Cumhurbaşkanı, “Savunma bakanım ve kuvvet komutanlarım bölgedeydiler. Seçim için bir haftamız kaldı, bunu halletmemiz lazım. Fırat'ın doğusuna yönelik planladığımız terörden bölgeyi arındırma hareketi için hazırlıklar da son aşamaya geldi. Gereken ne ise bunu yapacağız. Fırat'ın doğusuna yönelik olarak askeri anlamda ordumuz tüm yığınağını yapmıştır.” dedi (örnekse bkz. TGRT-BeyazTV Ortak Yayını -24 Mart). Demek ki, eğer sahada yahut ABD tarafının yaklaşımında bu yazı yazıldığı güne dek belirgin bir değişiklik olmadıysa, harekat başlamış olacak, olmalı.

O arada deneyimli gazeteci Amberin Zaman önemli bir iş yaptı, Kuzeydoğu Suriye’ye giderek SDG komutanı Mazlum Kobane ile yüz yüze konuştu.
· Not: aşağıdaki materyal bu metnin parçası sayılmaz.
A KEGG organism pathway
Organism: Sphingomonas lacunae (Prokaryotes > Bacteria > Alphaproteobacteria > Sphingomonas)

[Reactions]
  1,3,4,6-Tetrachloro-1,4-cyclohexadiene => 2,4,5-Trichloro-2,5-cyclohexadiene-1-ol. 1,3,4,6-Tetrachloro-1,4-cyclohexadiene + H2O <=> 2,4,5-Trichloro-2,5-cyclohexadiene-1-ol + Hydrochloric acid (R05369, EC 3.8.1.5). Catalysed by haloalkane dehalogenase: GV829_08900, GV829_06340.
  2,4,5-Trichloro-2,5-cyclohexadiene-1-ol => 2,5-Dichloro-2,5-cyclohexadiene-1,4-diol. 2,4,5-Trichloro-2,5-cyclohexadiene-1-ol + H2O <=> 2,5-Dichloro-2,5-cyclohexadiene-1,4-diol + Hydrochloric acid (R05370, EC 3.8.1.5). Catalysed by haloalkane dehalogenase: GV829_08900, GV829_06340.
  2,5-Dichloro-carboxymethylenebut-2-en-4-olide => 2,5-Dichloro-4-oxohex-2-enedioate. 2,5-Dichloro-carboxymethylenebut-2-en-4-olide + H2O <=> 2,5-Dichloro-4-oxohex-2-enedioate (R06835, EC 3.1.1.45). Catalysed by carboxymethylenebutenolidase: GV829_13195, GV829_04845, GV829_07545.
  Chloroacetic acid => Glycolate. Chloroacetic acid + H2O <=> Glycolate + Hydrochloric acid (R05287, EC 3.8.1.2). Catalysed by 2-haloacid dehalogenase: GV829_05115.
  cis-2-Chloro-4-carboxymethylenebut-2-en-1,4-olide => 2-Chloromaleylacetate. cis-2-Chloro-4-carboxymethylenebut-2-en-1,4-olide + H2O <=> 2-Chloromaleylacetate (R05511, EC 3.1.1.45). Catalysed by carboxymethylenebutenolidase: GV829_13195, GV829_04845, GV829_07545.
  trans-4-Carboxymethylenebut-2-en-4-olide => 2-Maleylacetate. trans-4-Carboxymethylenebut-2-en-4-olide + H2O <=> 2-Maleylacetate (R06838, EC 3.1.1.45). Catalysed by carboxymethylenebutenolidase: GV829_13195, GV829_04845, GV829_07545.
  cis-4-Carboxymethylenebut-2-en-4-olide => 2-Maleylacetate. cis-4-Carboxymethylenebut-2-en-4-olide + H2O <=> 2-Maleylacetate (R03893, EC 3.1.1.45). Catalysed by carboxymethylenebutenolidase: GV829_13195, GV829_04845, GV829_07545.
  Protoanemonin => cis-Acetylacrylate. Protoanemonin + H2O <=> cis-Acetylacrylate (R05510, EC 3.1.1.45). Catalysed by carboxymethylenebutenolidase: GV829_13195, GV829_04845, GV829_07545.
  beta-1,2,3,4,5,6-Hexachlorocyclohexane => beta-2,3,4,5,6-Pentachlorocyclohexanol. beta-1,2,3,4,5,6-Hexachlorocyclohexane + H2O <=> beta-2,3,4,5,6-Pentachlorocyclohexanol + Hydrochloric acid (R07669, EC 3.8.1.5). Catalysed by haloalkane dehalogenase: GV829_08900, GV829_06340.
  beta-2,3,4,5,6-Pentachlorocyclohexanol => beta-2,3,5,6-Tetrachloro-1,4-cyclohexanediol. beta-2,3,4,5,6-Pentachlorocyclohexanol + H2O <=> beta-2,3,5,6-Tetrachloro-1,4-cyclohexanediol + Hydrochloric acid (R07670, EC 3.8.1.5). Catalysed by haloalkane dehalogenase: GV829_08900, GV829_06340.
  2,3,5-Trichlorodienelactone => 2,3,5-Trichloromaleylacetate. 2,3,5-Trichlorodienelactone + H2O <=> 2,3,5-Trichloromaleylacetate (R09136, EC 3.1.1.45). Catalysed by carboxymethylenebutenolidase: GV829_13195, GV829_04845, GV829_07545.

The pathway described above: Chlorocyclohexane and chlorobenzene degradation - Sphingomonas lacunae
KEGG pathway slan00361
Class: Metabolism > Xenobiotics biodegradation and metabolism
Organism: Solanum lycopersicum
Source: MapMan bin assignment (MapMan store resource 539)

Genes assigned to this bin (2):
- Solyc05g026310
- Solyc02g080380

MapMan bin: Protein homeostasis > ubiquitin-proteasome system > membrane-associated protein degradation > ER-associated protein degradation (ERAD) > substrate extraction > membrane protein retrotranslocase (DFM1)
Identifier: 19.2.4.2.2.2
Parent terms: is a Protein homeostasis > ubiquitin-proteasome system > membrane-associated protein degradation > ER-associated protein degradation (ERAD) > substrate extraction
Viral life cycle - HIV-1 - Xenorhabdus nematophila ATCC 19061
KEGG pathway xne03250
Organism: Xenorhabdus nematophila ATCC 19061 (Prokaryotes > Bacteria > Enterobacteria > Xenorhabdus)
Class: Genetic Information Processing > Information processing in viruses

[Genes]
ppiA (XNC1_4334): peptidyl-prolyl cis-trans isomerase A (rotamase A) [K03767; EC 5.2.1.8]
Photorespiration

Organism: Oryza meridionalis
Source: Plant Reactome R-OME-1119312; GO: photorespiration (GO:0009853)

Inferred computationally, by protein orthology, from the curated rice pathway; names of forms and residue numbers follow that pathway's proteins.

Parent pathway: Metabolism and regulation

Steps (the source gives no order; links and order are inferred where one step's product is used by another):

Reaction 1: glycolate+O2 -> glyoxylate+H2O2
Equation: glycolate -> glyoxylate
Location: peroxisomal matrix
Enzyme or catalyst: GLO, (S)-2-hydroxy-acid oxidase activity (EC 1.1.3.15)
Where:
  GLO = any of OMERI07G02060, OMERI07G18540, OMERI04G21420, OMERI03G33820
Leads to: step 4, step 2

Reaction 2: serine+glyoxylate -> glycine+hydroxypyruvate
Equation: L-Ser + glyoxylate -> hydroxypyruvate + Gly
Location: peroxisomal matrix
Enzyme or catalyst: OMERI08G16240, L-serine:glyoxylate transaminase activity (EC 2.6.1.45)
Where:
  L-Ser = L-serine
  hydroxypyruvate = 3-hydroxypyruvic acid
  Gly = glycine
Leads to: step 3

Reaction 3: hydroxypyruvate+NADH -> glycerate+NAD+
Equation: hydroxypyruvate + NADH -> glycerate + NAD+
Location: peroxisomal matrix
Enzyme or catalyst: OMERI02G00130, hydroxypyruvate reductase (NADH) activity (EC 1.1.1.29)
Where:
  glycerate = D-glyceric acid

Reaction 4: glyoxylate+glutamate -> glycine+alpha-ketoglutarate
Equation: L-Glu + glyoxylate -> Gly + 2OG
Location: peroxisomal matrix
Enzyme or catalyst: OMERI07G00150, glycine:2-oxoglutarate transaminase activity (EC 2.6.1.4)
Where:
  L-Glu = L-glutamic acid
  2OG = 2-oxoglutarate(2-)

Reaction 5: D-ribulose-1,5-bisphosphate+O2 -> 2-phosphoglycolate+3-phosphoglycerate
Equation: D-ribulose-1,5-bisphosphate + O2 -> 2-phosphoglycolate + 3PG
Location: chloroplast
Enzyme or catalyst: RuBisCO, ribulose-bisphosphate carboxylase activity (EC 4.1.1.39)
Where:
  D-ribulose-1,5-bisphosphate = D-ribose 1,5-bisphosphate
  2-phosphoglycolate = 2-phosphoglycolic acid
  3PG = 3-phosphonato-D-glycerate(3-)
  RuBisCO = complex of rbcS, OMERI08G16410
  rbcS = any of RBCS
Leads to: step 6

Reaction 6: 2-phosphoglycolate+H2O -> glycolate+phosphate
Equation: 2-phosphoglycolate + H2O -> glycolate + phosphate
Location: chloroplast
Enzyme or catalyst: OMERI09G02080, phosphoglycolate phosphatase activity (EC 3.1.3.18)
Where:
  glycolate = glycolic acid

Reaction 7: glycine+5,10-CH2-THF -> serine+THF
Equation: Gly + 5,10-methylene-THF -> L-Ser + THF
Location: mitochondrial matrix
Where:
  5,10-methylene-THF = (6R)-5,10-methylenetetrahydrofolate(2-)
  THF = (6S)-5,6,7,8-tetrahydrofolate(2-)
Leads to: step 8

Reaction 8: glycine+NAD+THF -> 5,10-ch2-THF+CO2+NH3+NADH
Equation: Gly + NAD+ + THF -> 5,10-methylene-THF + CO2 + NADH + NH3
Location: mitochondrial matrix
Enzyme or catalyst: GDC, glycine dehydrogenase (decarboxylating) activity (EC 1.4.4.2)
Where:
  GDC = complex of GDC-H, OMERI01G12210, OMERI06G21400, Ghost homologue of GDC-T
  GDC-H = any of OMERI06G24410, OMERI10G12290
Leads to: step 7

Genes (14): OMERI01G12210, OMERI02G00130, OMERI03G33820, OMERI04G21420, OMERI06G21400, OMERI06G24410, OMERI07G00150, OMERI07G02060, OMERI07G18540, OMERI08G16240, OMERI08G16410, OMERI09G02080, OMERI10G12290, RBCS
O-Antigen nucleotide sugar biosynthesis - Pseudomonas fitomaticsae
KEGG pathway pfit00541
Organism: Pseudomonas fitomaticsae (Prokaryotes > Bacteria > other Gammaproteobacteria > Pseudomonas)
Class: Metabolism > Glycan biosynthesis and metabolism

## Und-P-alpha-L-Ara4N biosynthesis, UDP-Glc => UDP-L-Ara4FN => Und-P-alpha-L-Ara4N (module M00761, complete in this genome)
1. UDP-glucose => UDP-glucuronate. UDP-glucose + H2O + 2 NAD+ <=> UDP-glucuronate + 2 NADH + 2 H+ (R00286, EC 1.1.1.22). Catalysed by UDPglucose 6-dehydrogenase: KJY40_11955, KJY40_15525.
2. UDP-glucuronate => UDP-L-Ara4O. UDP-glucuronate + NAD+ <=> UDP-L-Ara4O + CO2 + NADH + H+ (R07658, EC 1.1.1.305). Catalysed by UDP-4-amino-4-deoxy-L-arabinose formyltransferase / UDP-glucuronic acid dehydrogenase (UDP-4-keto-hexauronic acid decarboxylating): arnA (KJY40_15500).
3. UDP-L-Ara4O => UDP-L-Ara4N. UDP-L-Ara4O + L-Glutamate <=> UDP-L-Ara4N + 2-Oxoglutarate (R07659, EC 2.6.1.87). Catalysed by UDP-4-amino-4-deoxy-L-arabinose-oxoglutarate aminotransferase: arnB (KJY40_15490).
4. UDP-L-Ara4N => UDP-L-Ara4FN. 10-Formyltetrahydrofolate + UDP-L-Ara4N <=> Tetrahydrofolate + UDP-L-Ara4FN (R07660, EC 2.1.2.13). Catalysed by UDP-4-amino-4-deoxy-L-arabinose formyltransferase / UDP-glucuronic acid dehydrogenase (UDP-4-keto-hexauronic acid decarboxylating): arnA.
5. UDP-L-Ara4FN => Undecaprenyl phosphate alpha-L-Ara4FN. UDP-L-Ara4FN + di-trans,poly-cis-Undecaprenyl phosphate <=> Undecaprenyl phosphate alpha-L-Ara4FN + UDP (R07661, EC 2.4.2.53). Catalysed by undecaprenyl-phosphate 4-deoxy-4-formamido-L-arabinose transferase: arnC (KJY40_15495).
6. Undecaprenyl phosphate alpha-L-Ara4FN => Undecaprenyl phosphate alpha-L-Ara4N. Undecaprenyl phosphate alpha-L-Ara4FN + H2O <=> Undecaprenyl phosphate alpha-L-Ara4N + Formate (R07662, EC 3.5.1.-). Catalysed by undecaprenyl phosphate-alpha-L-ara4FN deformylase: KJY40_15505.

## CMP-KDO biosynthesis, ribulose-5P => CMP-KDO (module M00063, complete in this genome)
1. D-Ribulose 5-phosphate <=> D-Arabinose 5-phosphate. D-Arabinose 5-phosphate <=> D-Ribulose 5-phosphate (R01530, EC 5.3.1.13). Catalysed by arabinose-5-phosphate isomerase: KJY40_05460.
2. D-Arabinose 5-phosphate => 3-Deoxy-D-manno-octulosonate 8-phosphate. 3-Deoxy-D-manno-octulosonate 8-phosphate + Orthophosphate <=> Phosphoenolpyruvate + D-Arabinose 5-phosphate + H2O (R03254, EC 2.5.1.55). Catalysed by 2-dehydro-3-deoxyphosphooctonate aldolase (KDO 8-P synthase): kdsA (KJY40_06780).
3. 3-Deoxy-D-manno-octulosonate 8-phosphate => 3-Deoxy-D-manno-octulosonate. 3-Deoxy-D-manno-octulosonate 8-phosphate + H2O <=> 3-Deoxy-D-manno-octulosonate + Orthophosphate (R03350, EC 3.1.3.45). Catalysed by 3-deoxy-D-manno-octulosonate 8-phosphate phosphatase (KDO 8-P phosphatase): KJY40_05455.
4. 3-Deoxy-D-manno-octulosonate => CMP-3-deoxy-D-manno-octulosonate. CTP + 3-Deoxy-D-manno-octulosonate <=> Diphosphate + CMP-3-deoxy-D-manno-octulosonate (R03351, EC 2.7.7.38). Catalysed by 3-deoxy-manno-octulosonate cytidylyltransferase (CMP-KDO synthetase): kdsB (KJY40_21785).

## dTDP-L-Rha biosynthesis, Glc-1P => dTDP-L-Rha (module M00793, complete in this genome)
1. D-Glucose 1-phosphate => dTDP-glucose. dTTP + D-Glucose 1-phosphate <=> Diphosphate + dTDP-glucose (R02328, EC 2.7.7.24). Catalysed by glucose-1-phosphate thymidylyltransferase: rfbA (KJY40_04620), rfbA (KJY40_20985).
2. dTDP-glucose => dTDP-4-oxo-6-deoxy-D-glucose. dTDP-glucose <=> dTDP-4-oxo-6-deoxy-D-glucose + H2O (R06513, EC 4.2.1.46). Catalysed by dTDP-glucose 4,6-dehydratase: rfbB (KJY40_04615), rfbB (KJY40_20995).
3. dTDP-4-oxo-6-deoxy-D-glucose <=> dTDP-4-dehydro-beta-L-rhamnose (R06514, EC 5.1.3.13). Catalysed by dTDP-4-dehydrorhamnose 3,5-epimerase: rfbC (KJY40_02420), rfbC (KJY40_08915).
4. dTDP-4-dehydro-beta-L-rhamnose => dTDP-L-rhamnose. dTDP-L-rhamnose + NADP+ <=> dTDP-4-dehydro-beta-L-rhamnose + NADPH + H+ (R02777, EC 1.1.1.133). Catalysed by dTDP-4-dehydrorhamnose reductase: rfbD (KJY40_20990), KJY40_26965.

## UDP-QuiNAc biosynthesis, UDP-GlcNAc => UDP-QuiNAc (module M01009, complete in this genome)
1. UDP-N-acetyl-alpha-D-glucosamine => UDP-2-acetamido-4-dehydro-2,6-dideoxyglucose. UDP-N-acetyl-alpha-D-glucosamine <=> UDP-2-acetamido-4-dehydro-2,6-dideoxyglucose + H2O (R10266, EC 4.2.1.135). Catalysed by UDP-N-acetylglucosamine 4,6-dehydratase: KJY40_20915.
2. UDP-2-acetamido-4-dehydro-2,6-dideoxyglucose => UDP-2-acetamido-2,6-dideoxy-alpha-D-glucose. UDP-2-acetamido-4-dehydro-2,6-dideoxyglucose + NADPH + H+ <=> UDP-2-acetamido-2,6-dideoxy-alpha-D-glucose + NADP+ (R12556, EC 1.1.1.426). Catalysed by UDP-N-acetyl-alpha-D-quinovosamine dehydrogenase: KJY40_20975. Alternatively: UDP-2-acetamido-4-dehydro-2,6-dideoxyglucose + NADH + H+ <=> UDP-2-acetamido-2,6-dideoxy-alpha-D-glucose + NAD+ (R12760, EC 1.1.1.426). Catalysed by UDP-N-acetyl-alpha-D-quinovosamine dehydrogenase: KJY40_20975.

## GDP-D-Rha biosynthesis, GDP-Man => GDP-D-Rha (module M01018, complete in this genome)
1. GDP-mannose => GDP-4-dehydro-6-deoxy-D-mannose. GDP-mannose <=> GDP-4-dehydro-6-deoxy-D-mannose + H2O (R00888, EC 4.2.1.47). Catalysed by GDPmannose 4,6-dehydratase: gmd (KJY40_00815).
2. GDP-4-dehydro-6-deoxy-D-mannose => GDP-6-deoxy-D-mannose. GDP-6-deoxy-D-mannose + NAD+ <=> GDP-4-dehydro-6-deoxy-D-mannose + NADH + H+ (R03397, EC 1.1.1.281). Catalysed by GDP-4-dehydro-6-deoxy-D-mannose reductase: KJY40_00810. Alternatively: GDP-6-deoxy-D-mannose + NADP+ <=> GDP-4-dehydro-6-deoxy-D-mannose + NADPH + H+ (R03399, EC 1.1.1.281). Catalysed by GDP-4-dehydro-6-deoxy-D-mannose reductase: KJY40_00810.

## ADP-LDmanHep biosynthesis, sedoheptulose-7P => ADP-LDmanHep (module M00064, partly present)
1. Sedoheptulose 7-phosphate <=> D-glycero-beta-D-manno-Heptose 7-phosphate (R05645, EC 5.3.1.28). Catalysed by D-sedoheptulose 7-phosphate isomerase: KJY40_25100.
2. D-glycero-beta-D-manno-Heptose 7-phosphate => D-glycero-beta-D-manno-Heptose 1,7-bisphosphate. ATP + D-glycero-beta-D-manno-Heptose 7-phosphate <=> ADP + D-glycero-beta-D-manno-Heptose 1,7-bisphosphate (R05646, EC 2.7.1.167). Catalysed by D-beta-D-heptose 7-phosphate kinase / D-beta-D-heptose 1-phosphate adenosyltransferase: hldE (KJY40_03425).
3. D-glycero-beta-D-manno-Heptose 1,7-bisphosphate => D-glycero-beta-D-manno-Heptose 1-phosphate. D-glycero-beta-D-manno-Heptose 1,7-bisphosphate + H2O <=> D-glycero-beta-D-manno-Heptose 1-phosphate + Orthophosphate (R05647, EC 3.1.3.82). Catalysed by D-glycero-D-manno-heptose 1,7-bisphosphate phosphatase: gmhB (KJY40_01005).
4. D-glycero-beta-D-manno-Heptose 1-phosphate => ADP-D-glycero-beta-D-manno-heptose. ATP + D-glycero-beta-D-manno-Heptose 1-phosphate <=> Diphosphate + ADP-D-glycero-beta-D-manno-heptose (R05644, EC 2.7.7.70). Catalysed by D-beta-D-heptose 7-phosphate kinase / D-beta-D-heptose 1-phosphate adenosyltransferase: hldE.
5. ADP-D-glycero-beta-D-manno-heptose => ADP-L-glycero-beta-D-manno-heptose. Reaction R05176. No gene of this genome is placed on this step.

## CDP-Abe biosynthesis, Glc-1P => CDP-Abe (module M01030, partly present)
1. D-Glucose 1-phosphate <=> CDP-glucose. CTP + D-Glucose 1-phosphate <=> Diphosphate + CDP-glucose (R00956, EC 2.7.7.33). Catalysed by glucose-1-phosphate cytidylyltransferase: rfbF (KJY40_08905).
2. CDP-glucose => CDP-4-dehydro-6-deoxy-D-glucose. CDP-glucose <=> CDP-4-dehydro-6-deoxy-D-glucose + H2O (R02426, EC 4.2.1.45). Catalysed by CDP-glucose 4,6-dehydratase: rfbG (KJY40_08910).
3. CDP-4-dehydro-6-deoxy-D-glucose => CDP-4-dehydro-3,6-dideoxy-D-glucose. CDP-4-dehydro-3,6-dideoxy-D-glucose + NAD+ + H2O <=> CDP-4-dehydro-6-deoxy-D-glucose + NADH + H+ (R03391, EC 1.17.1.1). Catalysed by CDP-4-dehydro-6-deoxyglucose reductase, E3: KJY40_29170. Alternatively: CDP-4-dehydro-3,6-dideoxy-D-glucose + NADP+ + H2O <=> CDP-4-dehydro-6-deoxy-D-glucose + NADPH + H+ (R03392, EC 1.17.1.1). Catalysed by CDP-4-dehydro-6-deoxyglucose reductase, E3: KJY40_29170.
4. CDP-4-dehydro-3,6-dideoxy-D-glucose => CDP-abequose. Reaction R08711. No gene of this genome is placed on this step.

## GDP-DDmanHep biosynthesis, sedoheptulose-7P => GDP-DDmanHep (module M01028, partly present)
1. Sedoheptulose 7-phosphate <=> D-glycero-alpha-D-manno-Heptose 7-phosphate (R09769, EC 5.3.1.28). Catalysed by D-sedoheptulose 7-phosphate isomerase: KJY40_25100.
2. D-glycero-alpha-D-manno-Heptose 7-phosphate => D-glycero-alpha-D-manno-Heptose 1,7-bisphosphate. Reaction R09770. No gene of this genome is placed on this step.
3. D-glycero-alpha-D-manno-Heptose 1,7-bisphosphate => D-glycero-alpha-D-manno-Heptose 1-phosphate. D-glycero-alpha-D-manno-Heptose 1,7-bisphosphate + H2O <=> D-glycero-alpha-D-manno-Heptose 1-phosphate + Orthophosphate (R09771, EC 3.1.3.83). Catalysed by D-glycero-D-manno-heptose 1,7-bisphosphate phosphatase: gmhB.
4. D-glycero-alpha-D-manno-Heptose 1-phosphate => GDP-D-glycero-alpha-D-manno-heptose. Reaction R09772. No gene of this genome is placed on this step.

## Further reactions
- UDP-N-acetyl-alpha-D-glucosamine => UDP-2-acetamido-2,6-dideoxy-beta-L-arabino-hexos-4-ulose. UDP-N-acetyl-alpha-D-glucosamine <=> UDP-2-acetamido-2,6-dideoxy-beta-L-arabino-hexos-4-ulose + H2O (R09697, EC 4.2.1.115). Catalysed by UDP-N-acetylglucosamine 4,6-dehydratase: pseB (KJY40_08945).
- Pseudaminic acid => CMP-pseudaminic acid. Pseudaminic acid + CTP <=> CMP-pseudaminic acid + Diphosphate (R09843, EC 2.7.7.81). Catalysed by pseudaminic acid cytidylyltransferase: pseF (KJY40_08960).
- UDP-N-acetyl-alpha-D-glucosamine <=> UDP-N-acetyl-D-mannosamine (R00420, EC 5.1.3.14). Catalysed by UDP-N-acetylglucosamine 2-epimerase (non-hydrolysing): wecB (KJY40_16170).
- D-Mannose 1-phosphate <=> GDP-mannose. GTP + D-Mannose 1-phosphate <=> Diphosphate + GDP-mannose (R00885, EC 2.7.7.13). Catalysed by mannose-1-phosphate guanylyltransferase / mannose-6-phosphate isomerase: KJY40_00820, KJY40_05880.
- D-Glucose 1-phosphate <=> UDP-glucose. UTP + D-Glucose 1-phosphate <=> Diphosphate + UDP-glucose (R00289, EC 2.7.7.9). Catalysed by UTP--glucose-1-phosphate uridylyltransferase: galU (KJY40_15910), galU (KJY40_19765).
- N-Acetyl-alpha-D-glucosamine 1-phosphate => UDP-N-acetyl-alpha-D-glucosamine. UTP + N-Acetyl-alpha-D-glucosamine 1-phosphate <=> Diphosphate + UDP-N-acetyl-alpha-D-glucosamine (R00416, EC 2.7.7.23). Catalysed by bifunctional UDP-N-acetylglucosamine pyrophosphorylase / glucosamine-1-phosphate N-acetyltransferase: glmU (KJY40_00875), KJY40_21960.

## Modules complete in this genome
- CMP-KDO biosynthesis, ribulose-5P => CMP-KDO (M00063)
- Und-P-alpha-L-Ara4N biosynthesis, UDP-Glc => UDP-L-Ara4FN => Und-P-alpha-L-Ara4N (M00761)
- dTDP-L-Rha biosynthesis, Glc-1P => dTDP-L-Rha (M00793)
- UDP-QuiNAc biosynthesis, UDP-GlcNAc => UDP-QuiNAc (M01009)
- GDP-D-Rha biosynthesis, GDP-Man => GDP-D-Rha (M01018)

Kobane’nin ifadelerinden ben şu unsurları öne çıkardım: Eninde sonunda Şam’la anlaşmak zorunluluğu. Şimdilik ABD’yi idare etmek mecburiyeti. Türkiye’yle savaşmaktan kaçınmak gerekliliği. Bunlara ilaveten, Şam’la SDG’nin arasını Rusya’nın bulması beklentisi de eklenebilir. Ayrıca SDG Şam’la müzakere konumunu “önce özerklik, sonra Suriye ordusuna katılmak” olarak özetlenebilecek biçimde ortaya koyması da herhalde not edilmeli.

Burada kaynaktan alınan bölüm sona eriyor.